This is a much more generalized overview of the idea of ghosts in the early modern period up the 1800s than Spectres of the Self by Shane McCorristone or Spirits of an Industrial Age by Jacob Middleton. However, it doesn't provide a clean structuralist framework for how ghost ideas evolved either like in Parapsychology: A Concise History by John Belof. The material is not ordered chronologically but by folkloric theme ie. 'Headless ghosts' 'Churchyard Ghosts' 'Animal Ghosts' etc. It reminded me of a book I recently read about supernatural nature folklore themes in bigfoot legendry, Where the Footprints End by Joshua Cutchin. Like in that book, this is a smattering of different ideas and theories and obscure stories, just pure reference fodder. And there's nothing wrong with that, the author is upfront that this is taking as broad a view as possible. Still, I found myself wanting for a little more thesis statement, a bit more genealogy or material cause and effect to ground these spooky ghost stories. Some chapter themes begin to feel arbitrary, such as the last one on ghost representation in the theatre. While interesting the connective tissue felt lacking- why not a chapter on ghosts in gothic novels, in illustration and fine arts, in early film? All these subjects have been explored under a tight lens by other authors in more microscopic studies so there is no reason to recapitulate two decades of 'Hauntology' studies into any more than a few paragraphs per chapter.

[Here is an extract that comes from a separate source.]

Column: 44319_2025_674_MOESM3_ESM.xlsx-A_log2_intensities-Gene_Name; 44319_2025_674_MOESM3_ESM.xlsx-B_fold-changes_and_p-values-Gene_Name
Genes (1501): AAAS, AARS1, AARS2, AASDHPPT, ABCB7, ABCE1, ABCF1, ABCF2, ACAA2, ACAD9, ACADM, ACADSB, ACAT1, ACIN1, ACLY, ACO2, ACOT13, ACOT7, ACOT9, ACP1, ACTB, ACTC1, ACTG1, ACTL6A, ACTN4, ACTR1A, ACTR2, ACTR3, ADAR, ADH5, ADRM1, ADSL, AFDN, AFG3L2, AGK, AGO1, AHCY, AHNAK, AHSA1, AIFM1, AIMP1, AIMP2, AK2, AKAP17A, AKAP8L, AKR1B1, ALB, ALDH18A1, ALDH1B1, ALDH2, ALDH5A1, ALDH7A1, ALDH9A1, ALDOA, ALYREF, ANKRD26, ANP32A, ANP32E, ANXA1, ANXA11, ANXA2, ANXA4, ANXA5, ANXA6, AP1M1, AP2A1, AP2A2, AP2B1, AP2M1, AP3B1, AP3D1, AP3M1, AP3S1, APEX1, APMAP, APOE, APRT, ARCN1, ARF1, ARF4, ARF5, ARF6, ARGLU1, ARHGDIA, ARID2, ARL2, ARL6IP4, ARL8A, ARL8B, ARPC1B, ARPC2, ARPC3, ARPC4, ARPC5, ASCC3, ASS1, ATAD3A, ATAD3B, ATIC, ATP13A1, ATP1A1, ATP2A2, ATP5F1A, ATP5F1B, ATP5F1C, ATP5F1E, ATP5ME, ATP5MF, ATP5MG, ATP5PB, ATP5PD, ATP5PO, ATP6V0C, ATP6V1A, ATP6V1E1, ATP6V1G1, ATP6V1H, ATXN10, AURKAIP1, BAG2, BASP1, BAZ1B, BBX, BCAP31, BCAS2, BCKDHB, BCLAF1, BDH2, BLM, BLVRA, BOLA2, BPTF, BRD3, BRD4, BRD7, BRD9, BRIX1, BSG, BTF3L4, BUB3, BUD13, BUD31, C11orf98, C19orf53, C1QA, C1QB, C1QBP, C1R, C1orf35, C3, C8orf33, CACTIN, CACYBP, CAD, CALD1, CALR, CALU, CAMK2D, CAND1, CANX, CAP1, CAPN1, CAPRIN1, CAPZA1, CAPZA2, CAPZB, CARM1, CBLN1, CBR1, CBR4, CBX3, CCAR1, CCAR2, CCDC124, CCDC47, CCDC71, CCDC71L, CCT2, CCT3, CCT4, CCT5, CCT6A, CCT7, CCT8, CDC42, CDC5L, CDK12, CDK2, CDK4, CDK5, CEBPZ, CENPV, CFL1, CFL2, CGGBP1, CHCHD3, CHD4, CHD9, CHID1, CHLSN, CHMP1A, CHMP2A, CHMP2B, CHMP3, CHMP4B, CHTOP, CIRBP, CKAP2, CKAP4, CKAP5, CKB, CKMT1A, CLIC1, CLIC4, CLK1, CLPP, CLPX, CLTA, CLTC, CMAS, CMPK1, CMTR1, CNBP, CNDP2, CNP, COA3, COIL, COLGALT1, COMTD1, COPA, COPB1, COPB2, COPE, COPG1, COPG2, COPZ1, COQ8A, CORO1A, CORO1C, COX4I1, COX5A, COX5B, COX6B1, COX6C, COXFA4, CPNE1, CPSF1, CPSF6, CPSF7, CPT1A, CPVL, CS, CSDE1, CSE1L, CSK, CSNK1A1, CSNK1E, CSNK2A1, CSNK2B, CSRP1, CSRP2, CSTB, CSTF2, CSTF3, CTBP1, CTBP2, CTCF, CTPS1, CTTN, CUL4B, CWC15, CYB5B, CYB5R3, CYCS, CYFIP1, DARS1, DARS2, DAZAP1, DBN1, DBT, DCAF7, DCAKD, DCK, DCTN1, DCTN2, DCUN1D5, DCXR, DDB1, DDOST, DDX1, DDX17, DDX18, DDX19A, DDX21, DDX23, DDX24, DDX27, DDX39A, DDX39B, DDX3X, DDX41, DDX42, DDX46, DDX5, DDX50, DDX54, DDX6, DECR1, DEK, DENR, DFFA, DHCR7, DHFR, DHRS2, DHRS7B, DHX15, DHX16, DHX29, DHX30, DHX37, DHX8, DHX9, DIP2B, DIS3, DKC1, DLAT, DLD, DNAJA1, DNAJA2, DNAJA3, DNAJB1, DNAJB11, DNAJB6, DNAJC19, DNAJC2, DNM1L, DNM2, DNMT1, DPM1, DPY30, DPYSL2, DRG1, DRG2, DSG1, DSP, DSTN, DTYMK, DUT, DYNC1H1, DYNLL1, EBNA1BP2, ECH1, ECI1, ECPAS, EDF1, EEF1A1, EEF1B2, EEF1D, EEF1G, EEF2, EEFSEC, EFTUD2, EHD4, EIF1, EIF1AX, EIF2AK2, EIF2B1, EIF2B4, EIF2S1, EIF2S2, EIF2S3, EIF3A, EIF3B, EIF3D, EIF3F, EIF3G, EIF3I, EIF3L, EIF3M, EIF4A1, EIF4A3, EIF4G1, EIF4H, EIF5A, EIF5B, ELAC2, ELAVL1, ELOC, ELOF1, ELOVL1, EMD, EMG1, EML4, ENAH, ENO1, ENO3, ENSA, EPB41L2, EPB41L3, EPB41L5, EPPK1, EPRS1, ERH, ERLIN2, ERP29, ESD, ESYT1, ESYT2, ETF1, ETFA, ETFB, EWSR1, EXOSC1, EXOSC10, EXOSC3, EXOSC4, EXOSC6, EZR, F10, F11R, FADS1, FAF2, FAHD1, FAM111A, FAM133B, FAM162A, FARSA, FARSB, FASN, FAU, FBL, FDXR, FECH, FEN1, FGB, FGG, FHL1, FIP1L1, FIS1, FKBP2, FKBP3, FKBP4, FLG2, FLNA, FLNB, FLNC, FLOT1, FLOT2, FLYWCH2, FMR1, FN1, FN3K, FN3KRP, FRG1, FSCN1, FSD1, FTSJ3, FUBP1, FUBP3, FUS, FXR1, FXR2, G3BP1, G3BP2, G6PD, GAA, GALK1, GANAB, GAPDH, GAR1, GART, GCDH, GCLM, GCN1, GDI2, GFPT1, GLO1, GLUD1, GLYR1, GMDS, GMPS, GNAI2, GNAS, GNB1, GNB2, GNE, GNG5, GNL1, GNL2, GNL3, GOT2, GPATCH4, GPC4, GPI, GRB2, GSG1, GSN, GSPT1, GSR, GSTK1, GSTP1, GTF2I, GTF3C1, GTF3C3, GTF3C5, GTPBP1, GTPBP4, GYS1, H1-0, H1-10, H1-2, H1-3, H1-4, H1-6, H2BC12L, H2BC21, H3-7, H3C1, H3C15, H4C1, HACD3, HADH, HADHA, HADHB, HAGH, HARS1, HBA1, HBS1L, HCFC1, HDAC2, HDDC2, HDGF, HDGFL2, HDLBP, HEXIM1, HINT1, HK1, HMGA1, HMGA2, HMGB1, HMGB2, HMGB3, HMGN1, HMGN2, HMGN4, HMGXB4, HNRNPA0, HNRNPA1, HNRNPA2B1, HNRNPA3, HNRNPAB, HNRNPC, HNRNPD, HNRNPDL, HNRNPF, HNRNPH1, HNRNPH2, HNRNPK, HNRNPL, HNRNPM, HNRNPR, HNRNPU, HNRNPUL1, HNRNPUL2, HP1BP3, HPRT1, HSD17B10, HSD17B12, HSD17B4, HSD17B8, HSDL1, HSDL2, HSP90AA1, HSP90AB1, HSP90B1, HSPA4, HSPA4L, HSPA5, HSPA8, HSPA9, HSPB1, HSPD1, HSPE1, HSPH1, HUWE1, HYOU1, IARS1, IARS2, IDH1, IDH2, IDH3A, IDH3B, IDH3G, IGF2BP1, IGF2BP2, IGF2BP3, ILF2, ILF3, ILK, ILKAP, IMMT, IMPDH2, IPO5, IQGAP1, ITIH2, ITIH4, ITPA, ITPR1, ITPR2, ITPR3, JPT2, JUP, KARS1, KAT7, KCTD12, KCTD9, KEAP1, KGD4, KHDRBS1, KHSRP, KIF11, KIF18B, KIF2A, KIF5B, KIFC1, KLHDC4, KPNA1, KPNA2, KPNB1, KPRP, KRT1, KRT10, KRT14, KRT16, KRT17, KRT18, KRT19, KRT2, KRT5, KRT6B, KRT6C, KRT8, KRT9, LAP3, LARP1, LARS1, LAS1L, LASP1, LBR, LDHA, LDHB, LGALS1, LGALS7, LGMN, LIG3, LIN7C, LLPH, LMAN1, LMF2, LMNA, LMNB1, LMNB2, LONP1, LRPPRC, LRRC40, LRRC47, LRRC59, LSM12, LSM4, LTA4H, LTV1, LUC7L, LUC7L2, LUC7L3, LYAR, LYN, MACF1, MACROD1, MAGED2, MAGOHB, MAGT1, MAP1S, MAP2, MAP2K1, MAP2K2, MAP4, MAP4K4, MAPK1, MAPK3, MAPRE1, MARCKS, MAT2A, MATR3, MAZ, MBNL1, MCCC2, MCM2, MCM3, MCM4, MCM5, MCM6, MCM7, MCTS1, MDH1, MDH2, MDK, MED19, METAP1, MFN2, MGMT, MIF, MKI67, MMS19, MOGS, MORF4L1, MOV10, MPG, MPRIP, MRE11, MRPL12, MRPL14, MRPL15, MRPL16, MRPL19, MRPL27, MRPL36, MRPL39, MRPL45, MRPL46, MRPL48, MRPS11, MRPS12, MRPS15, MRPS2, MRPS21, MRPS22, MRPS33, MRPS5, MRTO4, MSH2, MSH6, MSN, MT-ATP6, MT-ATP8, MT-CO2, MT1X, MTA2, MTCH2, MTDH, MTHFD1, MTHFD1L, MTHFS, MYBBP1A, MYC, MYEF2, MYH10, MYH14, MYH9, MYL12A, MYL4, MYL6, MYL6B, MYL9, MYO1B, MYO1C, MYO1D, MYO5A, MYO5B, MYO6, NAA10, NAA15, NACA, NAMPT, NAP1L1, NARS1, NASP, NAT10, NCLN, NDUFA10, NDUFA13, NDUFA9, NDUFS1, NDUFS5, NDUFV1, NELFE, NGDN, NHP2, NIFK, NIPSNAP1, NIPSNAP2, NKAP, NKAPD1, NKRF, NKTR, NME1, NME4, NMT1, NNT, NOC2L, NOC3L, NOL10, NOL6, NOLC1, NOM1, NONO, NOP10, NOP16, NOP2, NOP56, NOP58, NOSIP, NPEPPS, NPM1, NSA2, NSD2, NSDHL, NSF, NSUN2, NTPCR, NUCKS1, NUCLEOLIN, NUDC, NUDT11, NUDT21, NUMA1, NUP160, NUP205, NUP210, NUP214, NUP93, NUTF2, NXF1, OAT, OLA1, OLFML3, OTUB1, P4HB, PA2G4, PABPC1, PABPC4, PABPN1, PAFAH1B3, PAICS, PALLD, PARK7, PARP1, PATZ1, PBRM1, PCBP1, PCBP2, PCMT1, PCNA, PDAP1, PDCD11, PDCD5, PDCD6, PDCD6IP, PDHA1, PDHB, PDIA3, PDIA4, PDIA6, PDK3, PDLIM1, PDLIM5, PDS5A, PDS5B, PEBP1, PELO, PES1, PFAS, PFDN1, PFKL, PFKM, PFKP, PFN1, PGAM1, PGAM5, PGD, PGK1, PGLS, PGM3, PGRMC1, PGRMC2, PHB1, PHB2, PHF5A, PHF6, PHGDH, PHPT1, PHRF1, PI4KB, PIN1, PIN4, PITPNB, PKM, PLBD2, PLEC, PLG, PLIN3, PLS3, PMPCA, PMPCB, PNN, PNP, POC1A, POLD3, POLDIP2, POLDIP3, POLR1C, POLR1E, POLR1G, POLR2B, POLR2E, POLRMT, POP1, POTEJ, PPA1, PPAT, PPIA, PPIB, PPIF, PPIG, PPIL4, PPM1F, PPM1G, PPME1, PPP1CA, PPP1CB, PPP2CA, PPP2R1A, PPP2R2A, PPP5C, PRAF2, PRDX1, PRDX2, PRDX3, PRDX4, PRDX5, PRDX6, PRKACA, PRKCD, PRKCSH, PRKDC, PRMT1, PRP4K, PRPF19, PRPF31, PRPF38A, PRPF38B, PRPF4, PRPF40A, PRPF6, PRPF8, PRPS1, PRPSAP2, PRRC2A, PRRC2C, PSMA1, PSMA3, PSMA5, PSMA6, PSMA7, PSMB6, PSMC1, PSMC2, PSMC3, PSMC4, PSMC5, PSMC6, PSMD1, PSMD11, PSMD12, PSMD13, PSMD14, PSMD2, PSMD3, PSMD4, PSMD6, PSMD7, PSMD8, PSME3, PSPC1, PTBP1, PTGES3, PTMA, PTMS, PTPN11, PUF60, PURA, PYCR1, PYCR2, PYCR3, PYGL, PYM1, QDPR, QKI, QTRT2, RAB10, RAB11A, RAB13, RAB14, RAB18, RAB1A, RAB1B, RAB21, RAB2A, RAB34, RAB5A, RAB5B, RAB5C, RAB6A, RAB7A, RAB9A, RABEP2, RABL6, RAC1, RAC2, RAC3, RACK1, RAD21, RAD50, RAE1, RALY, RAN, RANBP1, RANBP2, RANGAP1, RAP1B, RARS1, RBBP4, RBBP6, RBBP7, RBM12, RBM14, RBM15, RBM15B, RBM22, RBM25, RBM26, RBM28, RBM3, RBM34, RBM39, RBMX, RBMX2, RCC1, RCC1L, RCC2, RCN1, RDX, RECQL, REXO4, RFC1, RFC2, RFC3, RHEB, RHOA, RHOC, RHOG, RHOT1, RIF1, RNASEH2B, RNF213, RNPS1, RO60, RP9, RPA1, RPL10, RPL10A, RPL11, RPL12, RPL13, RPL13A, RPL14, RPL15, RPL17, RPL18, RPL18A, RPL19, RPL21, RPL22, RPL23, RPL23A, RPL24, RPL26, RPL26L1, RPL27, RPL27A, RPL28, RPL29, RPL3, RPL30, RPL31, RPL32, RPL34, RPL35, RPL35A, RPL36, RPL36A, RPL36AL, RPL37, RPL37A, RPL38, RPL4, RPL5, RPL6, RPL7, RPL7A, RPL8, RPL9, RPLP0, RPLP1, RPLP2, RPN1, RPN2, RPRD1B, RPS10, RPS11, RPS12, RPS13, RPS14, RPS15, RPS15A, RPS16, RPS17, RPS18, RPS19, RPS19BP1, RPS2, RPS20, RPS21, RPS23, RPS24, RPS25, RPS26, RPS27, RPS27A, RPS27L, RPS28, RPS29, RPS3, RPS3A, RPS4X, RPS5, RPS6, RPS6KA3, RPS7, RPS8, RPS9, RPSA, RRAS2, RRBP1, RRM1, RRP1, RRP12, RRP1B, RRP8, RRS1, RSBN1, RSBN1L, RSL1D1, RSU1, RTCA, RTCB, RTRAF, RUVBL1, RUVBL2, S100A11, SAE1, SAFB, SAMHD1, SAMM50, SAP18, SAP30BP, SARNP, SART1, SBDS, SCAF1, SCAF4, SCAMP3, SCARB2, SCIN, SCP2, SDHA, SDHB, SEC22B, SEC23A, SEC24A, SEC24C, SEC31A, SEC61A1, SEC61B, SEC63, SEH1L, SEPTIN10, SEPTIN11, SEPTIN6, SEPTIN7, SEPTIN9, SERBP1, SERPINH1, SET, SETD1A, SF1, SF3A1, SF3A2, SF3A3, SF3B1, SF3B2, SF3B3, SF3B5, SFPQ, SFXN1, SGPL1, SH3BGRL2, SHMT1, SHMT2, SKIC2, SLC16A1, SLC25A1, SLC25A10, SLC25A11, SLC25A13, SLC25A15, SLC25A17, SLC25A22, SLC25A24, SLC25A3, SLC25A4, SLC25A5, SLC25A6, SLC35F6, SLFN11, SLIRP, SLIT2, SLK, SLTM, SMAP1, SMARCA2, SMARCA4, SMARCA5, SMARCB1, SMARCC1, SMARCC2, SMARCD2, SMARCE1, SMC1A, SMC2, SMC3, SMC4, SMCHD1, SND1, SNIP1, SNRNP200, SNRNP27, SNRNP40, SNRNP70, SNRPC, SNRPD1, SNRPD2, SNRPD3, SNRPE, SNU13, SNW1, SNX2, SNX3, SNX9, SOD1, SON, SORD, SPCS2, SPTAN1, SPTBN1, SPTLC1, SREK1IP1, SRI, SRM, SRP14, SRP68, SRP72, SRP9, SRPK1, SRPK2, SRPRA, SRPRB, SRRM1, SRRM2, SRRT, SRSF1, SRSF11, SRSF2, SRSF3, SRSF4, SRSF5, SRSF6, SRSF7, SRSF8, SRSF9, SSB, SSBP1, SSR4, ST13, STAU1, STEEP1, STIP1, STMN1, STOML2, STRAP, STT3A, SUB1, SUCLA2, SUCLG1, SUCLG2, SULT1A1, SUMO1, SUPT5H, SURF4, SURF6, SWAP70, SYK, SYNCRIP, TACO1, TAF15, TAF2, TAGLN2, TALDO1, TAOK1, TAOK2, TARDBP, TARS1, TARS2, TBC1D2B, TBCA, TBCB, TBL2, TCEA1, TCERG1, TCF25, TCOF1, TCP1, TECR, TEX10, TFAM, TGM2, THRAP3, THYN1, TIMCC, TIMM13, TIMM44, TIMM50, TIMM8A, TIPRL, TJP1, TK1, TKT, TLN1, TMA16, TMA7, TMED10, TMED9, TMEM109, TMEM263, TMEM33, TMEM97, TMOD1, TMOD2, TMOD3, TMPO, TMSB10, TMT1A, TNFAIP2, TNPO1, TNRC18, TONSL, TOP1, TOP2A, TOR1AIP1, TP53, TPD52L2, TPI1, TPM1, TPM4, TPP1, TPR, TPT1, TRA2B, TRAM1, TRAP1, TRIM21, TRIM25, TRIM28, TRIM33, TRIM56, TRIP6, TRMT10C, TRMT112, TSFM, TSLIG3B, TSPO, TSR1, TUBA1B, TUBA1C, TUBA8, TUBB, TUBB2A, TUBB2B, TUBB4B, TUBB6, TUBG1, TUBGCP2, TUFM, TXN, TXNDC5, TYMS, U2AF2, U2SURP, UBA1, UBA2, UBA52, UBAP2L, UBE2D3, UBE2I, UBE2K, UBE2M, UBE2N, UBE2V1, UBL5, UBTF, UBXN1, UCHL1, UFL1, UGDH, UHRF1, UPF1, UQCRB, UQCRC1, UQCRC2, UQCRH, UQCRQ, USP14, USP39, USP42, USP7, USP9X, UTP23, VAMP3, VAPA, VAPB, VARS1, VBP1, VCL, VCP, VDAC1, VDAC2, VDAC3, VIM, VPS29, VWA8, WARS1, WBP11, WDR1, WDR18, WDR46, WRNIP1, XPO1, XPO5, XPO7, XPOT, XRCC5, XRCC6, XRN2, YARS1, YARS2, YBX1, YBX3, YES1, YTHDF2, YWHAB, YWHAE, YWHAG, YWHAH, YWHAQ, YWHAZ, ZBTB4, ZC3H13, ZC3H15, ZCCHC10, ZCCHC17, ZFR, ZNF207, ZNF346, ZNF512, ZNF512B, ZNF593, ZNF638, ZNF70, ZNF706, ZNF768, ZRANB2, ZYX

The Haunted: A Social History of Ghosts by Owen Davies was first published in England in 2007. A paperback was released in the United States in 2009. The Haunted is not a traditional or linear history. Davies looks at trends spanning several centuries, from the Reformation to the present day. By exploring these trends, he hopes to explain how and why England has become so “haunted.”
Debates over ghost belief reveal much about England’s social and intellectual history. Davies makes a compelling argument that being haunted by the dead is part of the human condition, at least for a significant portion of the population, as all attempts to eradicate ghost belief over the past 500 years have failed.
Davies divides his book into three parts: Experience (what did ghosts look like, where were they found, and how have people tried to find them?), Explanation (how have people made sense of ghost sightings?), and Representation (how have people sought to replicate or reproduce ghosts and ghostly phenomenon?). The Haunted runs the gamut of English (and some Continental) cultural and intellectual experience, but its organization opens these topics to the reader in an easy to digest format. Every chapter explains the key players, arguments, and trends, while offering plenty of primary examples.
Most studies of ghosts from 1700 on primarily rely on four authors who collected hundreds of accounts, but these accounts were collected from the middle and upper classes. They say little about the beliefs of rural and urban working classes, who made up the majority of the population. Davies scours a grab bag of sources to add these voices to the discussion, while never losing sight of the dominant intellectual trends.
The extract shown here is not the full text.